• Dataset records:
◇ ◇ ◇

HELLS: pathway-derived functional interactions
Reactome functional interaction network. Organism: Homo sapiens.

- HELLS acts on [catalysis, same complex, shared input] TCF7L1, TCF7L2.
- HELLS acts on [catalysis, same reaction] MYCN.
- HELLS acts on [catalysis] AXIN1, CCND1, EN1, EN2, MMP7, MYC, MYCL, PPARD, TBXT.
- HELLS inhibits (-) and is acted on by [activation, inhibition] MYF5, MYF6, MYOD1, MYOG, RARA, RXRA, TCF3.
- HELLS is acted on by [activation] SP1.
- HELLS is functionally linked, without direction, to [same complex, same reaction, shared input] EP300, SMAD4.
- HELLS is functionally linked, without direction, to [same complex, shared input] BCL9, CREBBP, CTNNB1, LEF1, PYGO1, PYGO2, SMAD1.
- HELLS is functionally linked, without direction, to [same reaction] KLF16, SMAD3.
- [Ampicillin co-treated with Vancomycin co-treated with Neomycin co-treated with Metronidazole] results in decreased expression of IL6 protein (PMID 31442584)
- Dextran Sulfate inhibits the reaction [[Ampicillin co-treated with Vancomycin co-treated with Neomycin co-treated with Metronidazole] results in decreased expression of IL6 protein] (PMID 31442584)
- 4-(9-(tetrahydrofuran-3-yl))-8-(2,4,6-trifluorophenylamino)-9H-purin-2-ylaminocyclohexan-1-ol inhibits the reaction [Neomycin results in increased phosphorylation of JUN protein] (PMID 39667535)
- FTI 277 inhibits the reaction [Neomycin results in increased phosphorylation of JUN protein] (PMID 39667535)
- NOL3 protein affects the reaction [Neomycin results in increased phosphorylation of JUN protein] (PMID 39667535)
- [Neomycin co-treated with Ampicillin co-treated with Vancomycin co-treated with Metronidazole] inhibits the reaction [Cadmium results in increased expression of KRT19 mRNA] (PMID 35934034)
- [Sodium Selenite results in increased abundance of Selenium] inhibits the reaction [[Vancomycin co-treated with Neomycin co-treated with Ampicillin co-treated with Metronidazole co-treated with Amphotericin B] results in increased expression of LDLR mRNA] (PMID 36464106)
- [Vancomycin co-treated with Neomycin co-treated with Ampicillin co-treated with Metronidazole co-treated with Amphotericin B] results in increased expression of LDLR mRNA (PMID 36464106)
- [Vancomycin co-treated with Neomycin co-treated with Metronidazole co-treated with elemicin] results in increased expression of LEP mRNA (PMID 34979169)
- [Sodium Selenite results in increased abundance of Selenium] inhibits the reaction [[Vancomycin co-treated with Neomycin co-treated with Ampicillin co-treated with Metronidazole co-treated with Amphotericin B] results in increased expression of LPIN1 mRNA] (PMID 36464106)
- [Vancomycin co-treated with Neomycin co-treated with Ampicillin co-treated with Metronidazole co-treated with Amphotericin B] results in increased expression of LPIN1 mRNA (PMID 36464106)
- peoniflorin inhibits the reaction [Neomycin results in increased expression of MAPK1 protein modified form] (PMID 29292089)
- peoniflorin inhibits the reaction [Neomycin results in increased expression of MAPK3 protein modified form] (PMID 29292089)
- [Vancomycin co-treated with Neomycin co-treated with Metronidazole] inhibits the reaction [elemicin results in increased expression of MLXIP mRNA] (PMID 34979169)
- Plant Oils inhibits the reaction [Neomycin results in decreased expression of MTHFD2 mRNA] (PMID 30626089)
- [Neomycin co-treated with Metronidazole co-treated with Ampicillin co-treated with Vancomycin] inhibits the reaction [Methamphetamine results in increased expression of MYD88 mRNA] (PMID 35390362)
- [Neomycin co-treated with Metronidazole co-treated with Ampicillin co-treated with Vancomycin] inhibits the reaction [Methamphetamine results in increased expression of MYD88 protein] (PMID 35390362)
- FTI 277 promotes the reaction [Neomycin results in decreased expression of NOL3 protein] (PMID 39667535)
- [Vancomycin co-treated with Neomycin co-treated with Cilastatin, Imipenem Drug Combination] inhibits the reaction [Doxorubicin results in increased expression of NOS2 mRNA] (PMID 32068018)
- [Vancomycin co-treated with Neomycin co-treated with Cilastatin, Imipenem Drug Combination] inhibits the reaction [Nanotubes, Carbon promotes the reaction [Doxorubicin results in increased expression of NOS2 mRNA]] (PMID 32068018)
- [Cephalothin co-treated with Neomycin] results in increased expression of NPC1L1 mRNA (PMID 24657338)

◇ ◇ ◇

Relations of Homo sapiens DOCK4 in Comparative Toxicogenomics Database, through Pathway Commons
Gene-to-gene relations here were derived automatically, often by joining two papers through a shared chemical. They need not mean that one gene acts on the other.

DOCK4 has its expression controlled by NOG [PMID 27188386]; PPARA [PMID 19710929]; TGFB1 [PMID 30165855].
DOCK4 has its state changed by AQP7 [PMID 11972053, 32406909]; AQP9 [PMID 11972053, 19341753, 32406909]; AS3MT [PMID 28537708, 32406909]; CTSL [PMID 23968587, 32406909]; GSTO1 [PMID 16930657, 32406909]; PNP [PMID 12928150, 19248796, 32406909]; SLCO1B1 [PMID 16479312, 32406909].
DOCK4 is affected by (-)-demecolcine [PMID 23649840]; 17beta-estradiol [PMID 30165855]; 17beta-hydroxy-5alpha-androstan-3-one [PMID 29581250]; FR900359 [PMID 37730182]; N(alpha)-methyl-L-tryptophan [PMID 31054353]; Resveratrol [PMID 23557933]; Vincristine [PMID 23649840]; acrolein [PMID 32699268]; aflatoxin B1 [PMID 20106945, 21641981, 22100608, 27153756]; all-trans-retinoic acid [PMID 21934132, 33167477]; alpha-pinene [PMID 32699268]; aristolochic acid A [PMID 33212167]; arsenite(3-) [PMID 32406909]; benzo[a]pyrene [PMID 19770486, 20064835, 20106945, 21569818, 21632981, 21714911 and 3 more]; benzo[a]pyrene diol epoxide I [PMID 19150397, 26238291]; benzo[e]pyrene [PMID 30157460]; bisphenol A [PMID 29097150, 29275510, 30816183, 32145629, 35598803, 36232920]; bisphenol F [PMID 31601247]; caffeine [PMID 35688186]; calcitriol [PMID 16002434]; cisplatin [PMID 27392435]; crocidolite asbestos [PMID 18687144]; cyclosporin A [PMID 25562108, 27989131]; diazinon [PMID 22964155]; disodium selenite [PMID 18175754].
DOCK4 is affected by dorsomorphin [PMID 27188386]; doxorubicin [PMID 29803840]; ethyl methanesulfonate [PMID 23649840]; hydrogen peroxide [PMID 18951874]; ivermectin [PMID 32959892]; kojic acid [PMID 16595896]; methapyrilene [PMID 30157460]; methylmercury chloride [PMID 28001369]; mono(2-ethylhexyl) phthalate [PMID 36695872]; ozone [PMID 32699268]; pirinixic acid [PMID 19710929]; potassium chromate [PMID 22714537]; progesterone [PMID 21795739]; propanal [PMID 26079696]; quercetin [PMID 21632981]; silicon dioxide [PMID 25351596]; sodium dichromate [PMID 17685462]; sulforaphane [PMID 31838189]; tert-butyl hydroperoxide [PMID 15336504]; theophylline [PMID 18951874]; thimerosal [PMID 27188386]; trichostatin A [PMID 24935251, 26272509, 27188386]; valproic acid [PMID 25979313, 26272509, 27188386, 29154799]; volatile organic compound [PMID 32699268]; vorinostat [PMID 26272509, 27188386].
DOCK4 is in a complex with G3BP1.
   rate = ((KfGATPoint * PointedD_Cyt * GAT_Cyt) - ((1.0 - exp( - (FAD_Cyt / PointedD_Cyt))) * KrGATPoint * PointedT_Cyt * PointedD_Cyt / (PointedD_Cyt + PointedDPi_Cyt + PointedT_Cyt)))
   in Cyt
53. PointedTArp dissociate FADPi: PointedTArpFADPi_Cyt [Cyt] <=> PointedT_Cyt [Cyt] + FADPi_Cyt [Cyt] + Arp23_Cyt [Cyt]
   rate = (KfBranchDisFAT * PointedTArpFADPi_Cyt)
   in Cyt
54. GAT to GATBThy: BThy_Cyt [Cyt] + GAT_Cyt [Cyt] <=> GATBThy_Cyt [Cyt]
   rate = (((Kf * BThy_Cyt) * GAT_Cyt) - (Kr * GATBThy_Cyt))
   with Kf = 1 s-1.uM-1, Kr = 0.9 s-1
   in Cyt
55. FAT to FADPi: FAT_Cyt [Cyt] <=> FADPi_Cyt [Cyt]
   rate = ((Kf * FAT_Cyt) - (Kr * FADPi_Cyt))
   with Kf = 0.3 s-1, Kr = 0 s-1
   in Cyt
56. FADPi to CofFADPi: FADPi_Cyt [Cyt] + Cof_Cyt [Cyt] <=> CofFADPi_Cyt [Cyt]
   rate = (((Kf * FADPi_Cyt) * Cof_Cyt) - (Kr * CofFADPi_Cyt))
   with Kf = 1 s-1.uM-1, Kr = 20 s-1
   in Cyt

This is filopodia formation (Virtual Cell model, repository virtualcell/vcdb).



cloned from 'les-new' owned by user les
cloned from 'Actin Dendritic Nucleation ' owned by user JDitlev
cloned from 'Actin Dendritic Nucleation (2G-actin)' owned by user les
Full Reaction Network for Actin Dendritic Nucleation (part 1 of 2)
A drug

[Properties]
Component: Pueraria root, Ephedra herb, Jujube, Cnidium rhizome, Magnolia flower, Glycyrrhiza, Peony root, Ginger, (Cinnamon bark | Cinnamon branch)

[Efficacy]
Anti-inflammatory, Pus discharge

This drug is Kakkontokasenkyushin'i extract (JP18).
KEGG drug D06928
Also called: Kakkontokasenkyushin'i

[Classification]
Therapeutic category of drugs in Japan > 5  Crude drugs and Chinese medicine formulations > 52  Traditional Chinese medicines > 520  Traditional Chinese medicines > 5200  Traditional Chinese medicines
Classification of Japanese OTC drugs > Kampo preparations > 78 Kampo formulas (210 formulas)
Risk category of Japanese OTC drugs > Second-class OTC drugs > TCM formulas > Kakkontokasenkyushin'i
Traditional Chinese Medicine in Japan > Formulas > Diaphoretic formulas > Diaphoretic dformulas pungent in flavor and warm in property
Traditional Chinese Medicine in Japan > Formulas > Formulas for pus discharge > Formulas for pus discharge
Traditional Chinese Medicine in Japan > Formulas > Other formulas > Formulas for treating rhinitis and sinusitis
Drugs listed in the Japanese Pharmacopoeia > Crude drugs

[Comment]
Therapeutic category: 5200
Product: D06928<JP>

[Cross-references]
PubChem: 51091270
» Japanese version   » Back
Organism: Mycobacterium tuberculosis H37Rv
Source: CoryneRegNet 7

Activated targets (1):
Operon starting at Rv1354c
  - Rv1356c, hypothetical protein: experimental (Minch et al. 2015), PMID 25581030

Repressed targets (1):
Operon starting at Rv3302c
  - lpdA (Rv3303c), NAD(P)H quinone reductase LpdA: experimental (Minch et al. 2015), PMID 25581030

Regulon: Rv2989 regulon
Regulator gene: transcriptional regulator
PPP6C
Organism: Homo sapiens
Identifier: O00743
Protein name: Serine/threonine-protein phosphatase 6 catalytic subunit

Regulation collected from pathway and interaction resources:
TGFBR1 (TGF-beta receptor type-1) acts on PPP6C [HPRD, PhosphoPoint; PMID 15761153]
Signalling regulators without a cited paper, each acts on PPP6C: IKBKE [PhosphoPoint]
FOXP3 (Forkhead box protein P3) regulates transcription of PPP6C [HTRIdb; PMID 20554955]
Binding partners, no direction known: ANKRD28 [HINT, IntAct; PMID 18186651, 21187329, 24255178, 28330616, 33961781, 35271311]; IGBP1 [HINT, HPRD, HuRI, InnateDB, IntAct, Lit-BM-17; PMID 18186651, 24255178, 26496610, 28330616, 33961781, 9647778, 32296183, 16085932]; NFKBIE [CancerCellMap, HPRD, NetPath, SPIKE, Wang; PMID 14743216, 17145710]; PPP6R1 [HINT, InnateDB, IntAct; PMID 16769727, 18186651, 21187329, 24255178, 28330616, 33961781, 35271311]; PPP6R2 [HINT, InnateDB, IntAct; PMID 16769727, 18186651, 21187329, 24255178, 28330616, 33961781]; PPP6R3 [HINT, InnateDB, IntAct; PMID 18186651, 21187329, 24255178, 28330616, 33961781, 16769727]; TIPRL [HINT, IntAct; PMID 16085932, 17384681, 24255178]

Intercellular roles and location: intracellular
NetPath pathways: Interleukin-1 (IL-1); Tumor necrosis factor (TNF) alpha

◇ ◇ ◇

The lines to extract from the data above begin with the line containing "HELLS: pathway-derived functional" and end with the line containing "LDLR mRNA] (PMID 36464106)". Extract them exactly, including both.

• Answer for this exercise:
HELLS: pathway-derived functional interactions
Reactome functional interaction network. Organism: Homo sapiens.

- HELLS acts on [catalysis, same complex, shared input] TCF7L1, TCF7L2.
- HELLS acts on [catalysis, same reaction] MYCN.
- HELLS acts on [catalysis] AXIN1, CCND1, EN1, EN2, MMP7, MYC, MYCL, PPARD, TBXT.
- HELLS inhibits (-) and is acted on by [activation, inhibition] MYF5, MYF6, MYOD1, MYOG, RARA, RXRA, TCF3.
- HELLS is acted on by [activation] SP1.
- HELLS is functionally linked, without direction, to [same complex, same reaction, shared input] EP300, SMAD4.
- HELLS is functionally linked, without direction, to [same complex, shared input] BCL9, CREBBP, CTNNB1, LEF1, PYGO1, PYGO2, SMAD1.
- HELLS is functionally linked, without direction, to [same reaction] KLF16, SMAD3.
- [Ampicillin co-treated with Vancomycin co-treated with Neomycin co-treated with Metronidazole] results in decreased expression of IL6 protein (PMID 31442584)
- Dextran Sulfate inhibits the reaction [[Ampicillin co-treated with Vancomycin co-treated with Neomycin co-treated with Metronidazole] results in decreased expression of IL6 protein] (PMID 31442584)
- 4-(9-(tetrahydrofuran-3-yl))-8-(2,4,6-trifluorophenylamino)-9H-purin-2-ylaminocyclohexan-1-ol inhibits the reaction [Neomycin results in increased phosphorylation of JUN protein] (PMID 39667535)
- FTI 277 inhibits the reaction [Neomycin results in increased phosphorylation of JUN protein] (PMID 39667535)
- NOL3 protein affects the reaction [Neomycin results in increased phosphorylation of JUN protein] (PMID 39667535)
- [Neomycin co-treated with Ampicillin co-treated with Vancomycin co-treated with Metronidazole] inhibits the reaction [Cadmium results in increased expression of KRT19 mRNA] (PMID 35934034)
- [Sodium Selenite results in increased abundance of Selenium] inhibits the reaction [[Vancomycin co-treated with Neomycin co-treated with Ampicillin co-treated with Metronidazole co-treated with Amphotericin B] results in increased expression of LDLR mRNA] (PMID 36464106)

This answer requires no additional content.